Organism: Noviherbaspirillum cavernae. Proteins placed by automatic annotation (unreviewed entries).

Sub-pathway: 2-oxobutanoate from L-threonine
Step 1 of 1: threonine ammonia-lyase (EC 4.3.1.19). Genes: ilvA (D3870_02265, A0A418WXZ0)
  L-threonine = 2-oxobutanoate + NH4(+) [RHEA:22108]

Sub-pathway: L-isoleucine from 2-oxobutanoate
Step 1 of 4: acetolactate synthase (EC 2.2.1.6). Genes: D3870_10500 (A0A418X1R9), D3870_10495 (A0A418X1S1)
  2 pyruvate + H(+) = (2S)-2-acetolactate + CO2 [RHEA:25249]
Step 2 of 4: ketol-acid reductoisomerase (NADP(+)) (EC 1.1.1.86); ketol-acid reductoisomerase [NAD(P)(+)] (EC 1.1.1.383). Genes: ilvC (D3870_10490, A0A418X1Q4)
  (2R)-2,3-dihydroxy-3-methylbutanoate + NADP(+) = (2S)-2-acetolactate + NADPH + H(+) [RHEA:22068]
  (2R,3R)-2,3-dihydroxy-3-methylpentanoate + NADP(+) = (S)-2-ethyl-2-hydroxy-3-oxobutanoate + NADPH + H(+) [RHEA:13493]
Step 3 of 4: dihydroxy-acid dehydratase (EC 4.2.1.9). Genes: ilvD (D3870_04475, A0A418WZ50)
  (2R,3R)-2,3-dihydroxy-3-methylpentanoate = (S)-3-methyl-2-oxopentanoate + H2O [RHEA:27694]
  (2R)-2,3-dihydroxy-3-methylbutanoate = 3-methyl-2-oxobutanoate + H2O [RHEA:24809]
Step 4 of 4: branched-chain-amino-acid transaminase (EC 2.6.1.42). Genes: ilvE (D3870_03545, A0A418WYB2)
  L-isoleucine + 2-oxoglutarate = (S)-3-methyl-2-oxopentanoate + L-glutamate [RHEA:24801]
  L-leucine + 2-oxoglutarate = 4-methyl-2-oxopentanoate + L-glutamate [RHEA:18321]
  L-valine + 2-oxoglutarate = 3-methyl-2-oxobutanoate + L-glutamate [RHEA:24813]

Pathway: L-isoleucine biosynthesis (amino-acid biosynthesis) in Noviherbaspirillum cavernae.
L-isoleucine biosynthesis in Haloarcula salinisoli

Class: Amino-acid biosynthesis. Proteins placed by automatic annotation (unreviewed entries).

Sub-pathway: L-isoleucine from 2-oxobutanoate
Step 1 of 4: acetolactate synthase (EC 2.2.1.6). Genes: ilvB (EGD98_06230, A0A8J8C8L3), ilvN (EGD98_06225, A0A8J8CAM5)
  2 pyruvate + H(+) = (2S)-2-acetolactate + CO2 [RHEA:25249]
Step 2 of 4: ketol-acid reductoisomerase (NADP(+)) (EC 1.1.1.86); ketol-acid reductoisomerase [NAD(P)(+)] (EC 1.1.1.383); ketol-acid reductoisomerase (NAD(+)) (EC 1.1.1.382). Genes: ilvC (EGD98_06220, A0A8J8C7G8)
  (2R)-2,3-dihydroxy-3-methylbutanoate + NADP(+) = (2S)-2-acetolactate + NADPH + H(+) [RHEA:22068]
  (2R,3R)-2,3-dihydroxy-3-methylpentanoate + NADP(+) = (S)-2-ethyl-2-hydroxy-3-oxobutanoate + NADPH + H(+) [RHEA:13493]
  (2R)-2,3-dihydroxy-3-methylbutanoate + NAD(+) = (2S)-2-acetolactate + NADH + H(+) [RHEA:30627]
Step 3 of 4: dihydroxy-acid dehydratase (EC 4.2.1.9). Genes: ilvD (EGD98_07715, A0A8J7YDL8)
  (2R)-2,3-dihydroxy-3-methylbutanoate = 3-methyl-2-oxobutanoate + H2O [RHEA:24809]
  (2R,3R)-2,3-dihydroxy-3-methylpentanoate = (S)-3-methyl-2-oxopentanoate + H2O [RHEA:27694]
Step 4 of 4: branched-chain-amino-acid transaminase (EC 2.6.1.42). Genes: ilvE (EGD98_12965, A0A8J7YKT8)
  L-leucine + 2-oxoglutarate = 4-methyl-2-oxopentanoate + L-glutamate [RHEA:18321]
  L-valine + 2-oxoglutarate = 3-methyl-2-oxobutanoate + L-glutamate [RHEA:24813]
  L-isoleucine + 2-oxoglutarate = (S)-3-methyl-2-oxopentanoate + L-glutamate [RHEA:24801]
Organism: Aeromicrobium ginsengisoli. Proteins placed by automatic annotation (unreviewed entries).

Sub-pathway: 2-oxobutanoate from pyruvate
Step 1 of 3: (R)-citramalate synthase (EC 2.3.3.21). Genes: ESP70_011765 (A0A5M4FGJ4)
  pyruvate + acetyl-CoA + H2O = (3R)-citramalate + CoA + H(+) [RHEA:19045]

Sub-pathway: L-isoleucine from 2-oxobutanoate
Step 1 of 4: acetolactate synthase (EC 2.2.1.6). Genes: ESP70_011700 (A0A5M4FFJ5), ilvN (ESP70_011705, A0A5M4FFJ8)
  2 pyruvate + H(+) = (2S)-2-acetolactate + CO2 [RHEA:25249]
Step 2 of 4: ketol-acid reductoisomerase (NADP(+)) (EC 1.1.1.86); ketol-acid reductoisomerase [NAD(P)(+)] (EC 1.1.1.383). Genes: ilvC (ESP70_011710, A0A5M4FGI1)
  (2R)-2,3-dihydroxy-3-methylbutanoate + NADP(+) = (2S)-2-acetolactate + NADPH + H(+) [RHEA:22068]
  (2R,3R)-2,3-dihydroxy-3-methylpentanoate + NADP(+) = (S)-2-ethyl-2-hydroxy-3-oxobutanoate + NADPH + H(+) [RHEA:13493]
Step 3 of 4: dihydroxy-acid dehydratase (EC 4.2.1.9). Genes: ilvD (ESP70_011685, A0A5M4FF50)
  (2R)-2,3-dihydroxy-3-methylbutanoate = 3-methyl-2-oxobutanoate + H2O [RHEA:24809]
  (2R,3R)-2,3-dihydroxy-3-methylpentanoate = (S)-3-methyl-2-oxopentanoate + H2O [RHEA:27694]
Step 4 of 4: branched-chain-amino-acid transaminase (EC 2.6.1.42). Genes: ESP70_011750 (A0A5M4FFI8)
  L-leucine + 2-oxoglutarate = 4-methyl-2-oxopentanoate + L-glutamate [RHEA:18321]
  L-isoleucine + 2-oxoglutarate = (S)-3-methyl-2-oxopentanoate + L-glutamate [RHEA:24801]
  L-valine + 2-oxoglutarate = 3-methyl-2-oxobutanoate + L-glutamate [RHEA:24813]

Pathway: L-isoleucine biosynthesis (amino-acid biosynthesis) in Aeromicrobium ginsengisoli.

BRIEF> Please return all of the records exactly.

RESPONSE FOR THIS EXERCISE>
Organism: Noviherbaspirillum cavernae. Proteins placed by automatic annotation (unreviewed entries).

Sub-pathway: 2-oxobutanoate from L-threonine
Step 1 of 1: threonine ammonia-lyase (EC 4.3.1.19). Genes: ilvA (D3870_02265, A0A418WXZ0)
  L-threonine = 2-oxobutanoate + NH4(+) [RHEA:22108]

Sub-pathway: L-isoleucine from 2-oxobutanoate
Step 1 of 4: acetolactate synthase (EC 2.2.1.6). Genes: D3870_10500 (A0A418X1R9), D3870_10495 (A0A418X1S1)
  2 pyruvate + H(+) = (2S)-2-acetolactate + CO2 [RHEA:25249]
Step 2 of 4: ketol-acid reductoisomerase (NADP(+)) (EC 1.1.1.86); ketol-acid reductoisomerase [NAD(P)(+)] (EC 1.1.1.383). Genes: ilvC (D3870_10490, A0A418X1Q4)
  (2R)-2,3-dihydroxy-3-methylbutanoate + NADP(+) = (2S)-2-acetolactate + NADPH + H(+) [RHEA:22068]
  (2R,3R)-2,3-dihydroxy-3-methylpentanoate + NADP(+) = (S)-2-ethyl-2-hydroxy-3-oxobutanoate + NADPH + H(+) [RHEA:13493]
Step 3 of 4: dihydroxy-acid dehydratase (EC 4.2.1.9). Genes: ilvD (D3870_04475, A0A418WZ50)
  (2R,3R)-2,3-dihydroxy-3-methylpentanoate = (S)-3-methyl-2-oxopentanoate + H2O [RHEA:27694]
  (2R)-2,3-dihydroxy-3-methylbutanoate = 3-methyl-2-oxobutanoate + H2O [RHEA:24809]
Step 4 of 4: branched-chain-amino-acid transaminase (EC 2.6.1.42). Genes: ilvE (D3870_03545, A0A418WYB2)
  L-isoleucine + 2-oxoglutarate = (S)-3-methyl-2-oxopentanoate + L-glutamate [RHEA:24801]
  L-leucine + 2-oxoglutarate = 4-methyl-2-oxopentanoate + L-glutamate [RHEA:18321]
  L-valine + 2-oxoglutarate = 3-methyl-2-oxobutanoate + L-glutamate [RHEA:24813]

Pathway: L-isoleucine biosynthesis (amino-acid biosynthesis) in Noviherbaspirillum cavernae.
L-isoleucine biosynthesis in Haloarcula salinisoli

Class: Amino-acid biosynthesis. Proteins placed by automatic annotation (unreviewed entries).

Sub-pathway: L-isoleucine from 2-oxobutanoate
Step 1 of 4: acetolactate synthase (EC 2.2.1.6). Genes: ilvB (EGD98_06230, A0A8J8C8L3), ilvN (EGD98_06225, A0A8J8CAM5)
  2 pyruvate + H(+) = (2S)-2-acetolactate + CO2 [RHEA:25249]
Step 2 of 4: ketol-acid reductoisomerase (NADP(+)) (EC 1.1.1.86); ketol-acid reductoisomerase [NAD(P)(+)] (EC 1.1.1.383); ketol-acid reductoisomerase (NAD(+)) (EC 1.1.1.382). Genes: ilvC (EGD98_06220, A0A8J8C7G8)
  (2R)-2,3-dihydroxy-3-methylbutanoate + NADP(+) = (2S)-2-acetolactate + NADPH + H(+) [RHEA:22068]
  (2R,3R)-2,3-dihydroxy-3-methylpentanoate + NADP(+) = (S)-2-ethyl-2-hydroxy-3-oxobutanoate + NADPH + H(+) [RHEA:13493]
  (2R)-2,3-dihydroxy-3-methylbutanoate + NAD(+) = (2S)-2-acetolactate + NADH + H(+) [RHEA:30627]
Step 3 of 4: dihydroxy-acid dehydratase (EC 4.2.1.9). Genes: ilvD (EGD98_07715, A0A8J7YDL8)
  (2R)-2,3-dihydroxy-3-methylbutanoate = 3-methyl-2-oxobutanoate + H2O [RHEA:24809]
  (2R,3R)-2,3-dihydroxy-3-methylpentanoate = (S)-3-methyl-2-oxopentanoate + H2O [RHEA:27694]
Step 4 of 4: branched-chain-amino-acid transaminase (EC 2.6.1.42). Genes: ilvE (EGD98_12965, A0A8J7YKT8)
  L-leucine + 2-oxoglutarate = 4-methyl-2-oxopentanoate + L-glutamate [RHEA:18321]
  L-valine + 2-oxoglutarate = 3-methyl-2-oxobutanoate + L-glutamate [RHEA:24813]
  L-isoleucine + 2-oxoglutarate = (S)-3-methyl-2-oxopentanoate + L-glutamate [RHEA:24801]
Organism: Aeromicrobium ginsengisoli. Proteins placed by automatic annotation (unreviewed entries).

Sub-pathway: 2-oxobutanoate from pyruvate
Step 1 of 3: (R)-citramalate synthase (EC 2.3.3.21). Genes: ESP70_011765 (A0A5M4FGJ4)
  pyruvate + acetyl-CoA + H2O = (3R)-citramalate + CoA + H(+) [RHEA:19045]

Sub-pathway: L-isoleucine from 2-oxobutanoate
Step 1 of 4: acetolactate synthase (EC 2.2.1.6). Genes: ESP70_011700 (A0A5M4FFJ5), ilvN (ESP70_011705, A0A5M4FFJ8)
  2 pyruvate + H(+) = (2S)-2-acetolactate + CO2 [RHEA:25249]
Step 2 of 4: ketol-acid reductoisomerase (NADP(+)) (EC 1.1.1.86); ketol-acid reductoisomerase [NAD(P)(+)] (EC 1.1.1.383). Genes: ilvC (ESP70_011710, A0A5M4FGI1)
  (2R)-2,3-dihydroxy-3-methylbutanoate + NADP(+) = (2S)-2-acetolactate + NADPH + H(+) [RHEA:22068]
  (2R,3R)-2,3-dihydroxy-3-methylpentanoate + NADP(+) = (S)-2-ethyl-2-hydroxy-3-oxobutanoate + NADPH + H(+) [RHEA:13493]
Step 3 of 4: dihydroxy-acid dehydratase (EC 4.2.1.9). Genes: ilvD (ESP70_011685, A0A5M4FF50)
  (2R)-2,3-dihydroxy-3-methylbutanoate = 3-methyl-2-oxobutanoate + H2O [RHEA:24809]
  (2R,3R)-2,3-dihydroxy-3-methylpentanoate = (S)-3-methyl-2-oxopentanoate + H2O [RHEA:27694]
Step 4 of 4: branched-chain-amino-acid transaminase (EC 2.6.1.42). Genes: ESP70_011750 (A0A5M4FFI8)
  L-leucine + 2-oxoglutarate = 4-methyl-2-oxopentanoate + L-glutamate [RHEA:18321]
  L-isoleucine + 2-oxoglutarate = (S)-3-methyl-2-oxopentanoate + L-glutamate [RHEA:24801]
  L-valine + 2-oxoglutarate = 3-methyl-2-oxobutanoate + L-glutamate [RHEA:24813]

Pathway: L-isoleucine biosynthesis (amino-acid biosynthesis) in Aeromicrobium ginsengisoli.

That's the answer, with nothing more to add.